> Work order:
Only these lines of the data below are wanted: the one with "(2) Acetoacetyl-[acp] <=>", the one with "(4) But-2-enoyl-[acyl-carrier protein]", and any lines between them, each repeated exactly.

══ Source information ══

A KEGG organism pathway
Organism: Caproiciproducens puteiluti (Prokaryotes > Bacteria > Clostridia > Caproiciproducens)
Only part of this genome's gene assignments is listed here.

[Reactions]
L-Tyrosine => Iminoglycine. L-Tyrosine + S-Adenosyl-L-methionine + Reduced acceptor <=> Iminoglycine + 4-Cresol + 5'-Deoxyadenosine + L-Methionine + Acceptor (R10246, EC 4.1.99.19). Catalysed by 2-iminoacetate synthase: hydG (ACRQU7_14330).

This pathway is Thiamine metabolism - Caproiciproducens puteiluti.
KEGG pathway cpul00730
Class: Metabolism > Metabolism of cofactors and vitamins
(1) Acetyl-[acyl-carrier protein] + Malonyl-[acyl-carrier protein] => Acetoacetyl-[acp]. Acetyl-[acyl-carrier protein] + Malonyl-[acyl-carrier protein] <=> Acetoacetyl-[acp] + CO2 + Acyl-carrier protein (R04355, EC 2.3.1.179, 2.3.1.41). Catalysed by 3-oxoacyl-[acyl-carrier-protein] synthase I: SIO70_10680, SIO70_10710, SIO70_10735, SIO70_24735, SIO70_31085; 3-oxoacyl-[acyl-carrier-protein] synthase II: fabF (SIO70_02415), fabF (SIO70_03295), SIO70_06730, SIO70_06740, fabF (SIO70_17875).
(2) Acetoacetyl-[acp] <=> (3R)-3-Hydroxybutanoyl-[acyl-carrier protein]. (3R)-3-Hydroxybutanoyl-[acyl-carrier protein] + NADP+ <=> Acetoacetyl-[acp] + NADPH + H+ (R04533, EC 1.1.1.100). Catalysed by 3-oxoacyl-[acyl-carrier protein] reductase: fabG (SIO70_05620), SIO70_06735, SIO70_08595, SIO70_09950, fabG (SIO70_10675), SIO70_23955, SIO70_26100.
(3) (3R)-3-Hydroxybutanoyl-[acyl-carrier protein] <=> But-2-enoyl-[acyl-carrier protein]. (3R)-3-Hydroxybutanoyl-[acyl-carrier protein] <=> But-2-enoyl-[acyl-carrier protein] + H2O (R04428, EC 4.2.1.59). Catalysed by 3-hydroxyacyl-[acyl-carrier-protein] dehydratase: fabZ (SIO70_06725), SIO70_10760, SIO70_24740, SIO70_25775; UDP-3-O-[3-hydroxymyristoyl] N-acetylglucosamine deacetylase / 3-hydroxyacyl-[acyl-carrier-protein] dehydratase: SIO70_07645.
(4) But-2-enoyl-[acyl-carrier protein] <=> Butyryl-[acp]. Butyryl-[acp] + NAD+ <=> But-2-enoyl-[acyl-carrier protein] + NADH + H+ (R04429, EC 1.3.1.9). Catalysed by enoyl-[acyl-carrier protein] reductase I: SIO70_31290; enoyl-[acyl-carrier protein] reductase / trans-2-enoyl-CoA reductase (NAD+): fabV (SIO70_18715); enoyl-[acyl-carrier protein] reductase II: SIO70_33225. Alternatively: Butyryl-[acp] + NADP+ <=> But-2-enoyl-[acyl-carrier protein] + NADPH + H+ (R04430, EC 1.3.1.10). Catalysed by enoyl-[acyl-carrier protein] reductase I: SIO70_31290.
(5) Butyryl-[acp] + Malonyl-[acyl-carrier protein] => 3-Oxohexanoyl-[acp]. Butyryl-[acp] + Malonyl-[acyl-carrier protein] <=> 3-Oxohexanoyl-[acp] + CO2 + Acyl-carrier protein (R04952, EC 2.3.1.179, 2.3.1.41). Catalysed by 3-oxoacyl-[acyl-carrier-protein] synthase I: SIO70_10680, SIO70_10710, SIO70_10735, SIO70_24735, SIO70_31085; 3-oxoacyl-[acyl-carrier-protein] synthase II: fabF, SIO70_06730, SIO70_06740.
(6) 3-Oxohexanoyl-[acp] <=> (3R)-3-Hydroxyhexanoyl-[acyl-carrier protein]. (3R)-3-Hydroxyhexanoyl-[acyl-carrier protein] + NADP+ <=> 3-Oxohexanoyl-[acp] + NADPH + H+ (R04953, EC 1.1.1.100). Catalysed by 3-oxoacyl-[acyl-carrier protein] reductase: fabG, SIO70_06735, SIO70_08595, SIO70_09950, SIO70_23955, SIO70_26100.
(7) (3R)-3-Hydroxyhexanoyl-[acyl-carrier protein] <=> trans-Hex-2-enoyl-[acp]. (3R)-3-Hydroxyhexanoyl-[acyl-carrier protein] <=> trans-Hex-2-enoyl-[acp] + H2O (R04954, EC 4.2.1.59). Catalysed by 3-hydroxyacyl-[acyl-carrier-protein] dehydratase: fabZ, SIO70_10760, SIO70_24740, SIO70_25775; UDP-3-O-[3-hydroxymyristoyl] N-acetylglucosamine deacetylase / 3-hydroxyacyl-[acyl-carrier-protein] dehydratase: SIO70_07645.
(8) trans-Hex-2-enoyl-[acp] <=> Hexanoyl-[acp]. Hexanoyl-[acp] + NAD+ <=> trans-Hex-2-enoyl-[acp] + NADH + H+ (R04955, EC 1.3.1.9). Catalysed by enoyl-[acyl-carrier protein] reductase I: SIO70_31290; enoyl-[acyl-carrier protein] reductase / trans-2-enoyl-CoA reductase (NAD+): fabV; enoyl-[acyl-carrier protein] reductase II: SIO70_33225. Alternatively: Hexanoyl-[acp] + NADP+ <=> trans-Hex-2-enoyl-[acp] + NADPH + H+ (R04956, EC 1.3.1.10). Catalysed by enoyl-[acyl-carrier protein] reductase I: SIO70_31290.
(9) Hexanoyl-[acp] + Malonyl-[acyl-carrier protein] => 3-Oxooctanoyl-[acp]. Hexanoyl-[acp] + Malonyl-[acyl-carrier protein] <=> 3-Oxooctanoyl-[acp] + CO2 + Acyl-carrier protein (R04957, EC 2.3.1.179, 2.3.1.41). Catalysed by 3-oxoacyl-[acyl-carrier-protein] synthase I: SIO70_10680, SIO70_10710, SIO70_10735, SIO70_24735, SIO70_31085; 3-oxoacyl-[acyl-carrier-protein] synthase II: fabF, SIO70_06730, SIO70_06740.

═══

> Task result:
(2) Acetoacetyl-[acp] <=> (3R)-3-Hydroxybutanoyl-[acyl-carrier protein]. (3R)-3-Hydroxybutanoyl-[acyl-carrier protein] + NADP+ <=> Acetoacetyl-[acp] + NADPH + H+ (R04533, EC 1.1.1.100). Catalysed by 3-oxoacyl-[acyl-carrier protein] reductase: fabG (SIO70_05620), SIO70_06735, SIO70_08595, SIO70_09950, fabG (SIO70_10675), SIO70_23955, SIO70_26100.
(3) (3R)-3-Hydroxybutanoyl-[acyl-carrier protein] <=> But-2-enoyl-[acyl-carrier protein]. (3R)-3-Hydroxybutanoyl-[acyl-carrier protein] <=> But-2-enoyl-[acyl-carrier protein] + H2O (R04428, EC 4.2.1.59). Catalysed by 3-hydroxyacyl-[acyl-carrier-protein] dehydratase: fabZ (SIO70_06725), SIO70_10760, SIO70_24740, SIO70_25775; UDP-3-O-[3-hydroxymyristoyl] N-acetylglucosamine deacetylase / 3-hydroxyacyl-[acyl-carrier-protein] dehydratase: SIO70_07645.
(4) But-2-enoyl-[acyl-carrier protein] <=> Butyryl-[acp]. Butyryl-[acp] + NAD+ <=> But-2-enoyl-[acyl-carrier protein] + NADH + H+ (R04429, EC 1.3.1.9). Catalysed by enoyl-[acyl-carrier protein] reductase I: SIO70_31290; enoyl-[acyl-carrier protein] reductase / trans-2-enoyl-CoA reductase (NAD+): fabV (SIO70_18715); enoyl-[acyl-carrier protein] reductase II: SIO70_33225. Alternatively: Butyryl-[acp] + NADP+ <=> But-2-enoyl-[acyl-carrier protein] + NADPH + H+ (R04430, EC 1.3.1.10). Catalysed by enoyl-[acyl-carrier protein] reductase I: SIO70_31290.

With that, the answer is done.